Almost half of all respondents thought that more cheating goes on now than ten years ago, with a mere 10% believing that fraud levels have fallen. Where business is concerned, more than half those asked thought that more people are fiddling the books these days. There were disparities from country to country. A good 70% of Turks, Hungarians and Greeks believed that tax fraud and cheating in business was more common today, and the same percentage of respondents in these countries perceived a stronger tendency towards tax evasion. What is remarkable is that only just under a third of Dutch and 40% of Russians and Bulgarians thought that tax fraud had increased. Germany is somewhere in between, with a slim majority believing that there was more tax fraud now than ten years ago. A third of Germans thought there had been no change.
Fair play reigns supreme
Six out of ten respondents considered that some degree of subterfuge was going on in sport and games. However, there were a few countries whose respondents identified a clear trend towards cheating in this area. These nations include Sweden, Portugal, Greece and France in particular.
The Swedes, above all, are of the opinion that more people are cheating at school and university than ever before. The Germans, on the other hand, were the only country where the majority did not believe that the situation had changed in their country. Looking at all countries as a whole, 36% of respondents shared this view, with 42% of the opinion that incidences of cheating had increased. One in six of those asked thought that cheating was unacceptable in exams.
Similarly, 60% of respondents were of the opinion that when it came to matters of the heart, honesty was the best policy. However, more than 40% did not take this matter as seriously as before. The Turks (76%) and the Greeks (69%) in particular testified to this development, followed by the Americans (58%). This issue was least important to the Bulgarians and Romanians.
Dishonesty in the workplace towards colleagues is the only area where people’s perceptions have changed relatively little compared with ten years ago. 41% said they did not think there had been any change in the level of honesty, with just 35% indicating that they thought there had been some deterioration.
Business ethics called into question
Seven in ten respondents regarded tax and business fraud as a significant problem. In particular, 92% of Turks and Italians had little faith in the business ethics in their own countries, followed by the Hungarians and Greeks. When it came to the subject of tax evasion, around nine in ten Turks, Italians, Hungarians and Greeks believed there to be a sorry state of affairs in their own countries, and the Portuguese followed closely behind. The Germans take on the situation was similar to the Western European average, with three quarters of Germans regarding tax fraud and unlawful business practices as a major problem.
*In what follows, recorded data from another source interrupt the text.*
Organism: Homo sapiens
Source: Human Phenotype Ontology gene annotations

Genes with this phenotype in their diseases (6):
- ABCG5 (ATP binding cassette subfamily G member 5): Homozygous familial hypercholesterolemia (ORPHA:391665, frequent)
- ABCG8 (ATP binding cassette subfamily G member 8): Homozygous familial hypercholesterolemia (ORPHA:391665, frequent)
- APOB (apolipoprotein B): Homozygous familial hypercholesterolemia (ORPHA:391665, frequent)
- LDLR (low density lipoprotein receptor): Homozygous familial hypercholesterolemia (ORPHA:391665, frequent)
- LDLRAP1 (low density lipoprotein receptor adaptor protein 1): Homozygous familial hypercholesterolemia (ORPHA:391665, frequent)
- PCSK9 (proprotein convertase subtilisin/kexin type 9): Homozygous familial hypercholesterolemia (ORPHA:391665, frequent)

Phenotype: Myocardial steatosis
Steatosis in the myocardium.
Identifier: HP:0006693
Parent terms: is a Abnormal cardiac ventricle morphology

Two thirds disapprove of cheating
As for the question of whether cheating could ever be considered acceptable, 66% of those asked believed that untruths could never be acceptable. This view was shared especially by Americans, Portuguese, Turks and Hungarians. Around eight out of ten of the respondents from these countries disapproved of any kind of cheating and three quarters of Germans, Greeks, Dutch and Czechs shared this opinion. Across all the countries, just 15% of the respondents accepted cheating, but only if this involved a minor issue. A total of 12% said they turned a blind eye to cheating if this would wipe out past misdemeanors. The Russians take this moral issue least seriously of all: just four Russians in ten said they believed that deceitful behavior was unacceptable.
One in three of us cheat
Three in ten respondents admitted to having cheated at school or university and one in five to having cheated on their partner. In sport and games, 13% owned up to having cheated and almost as many to deceiving their work colleagues. Just 7% confessed to having committed tax and business fraud.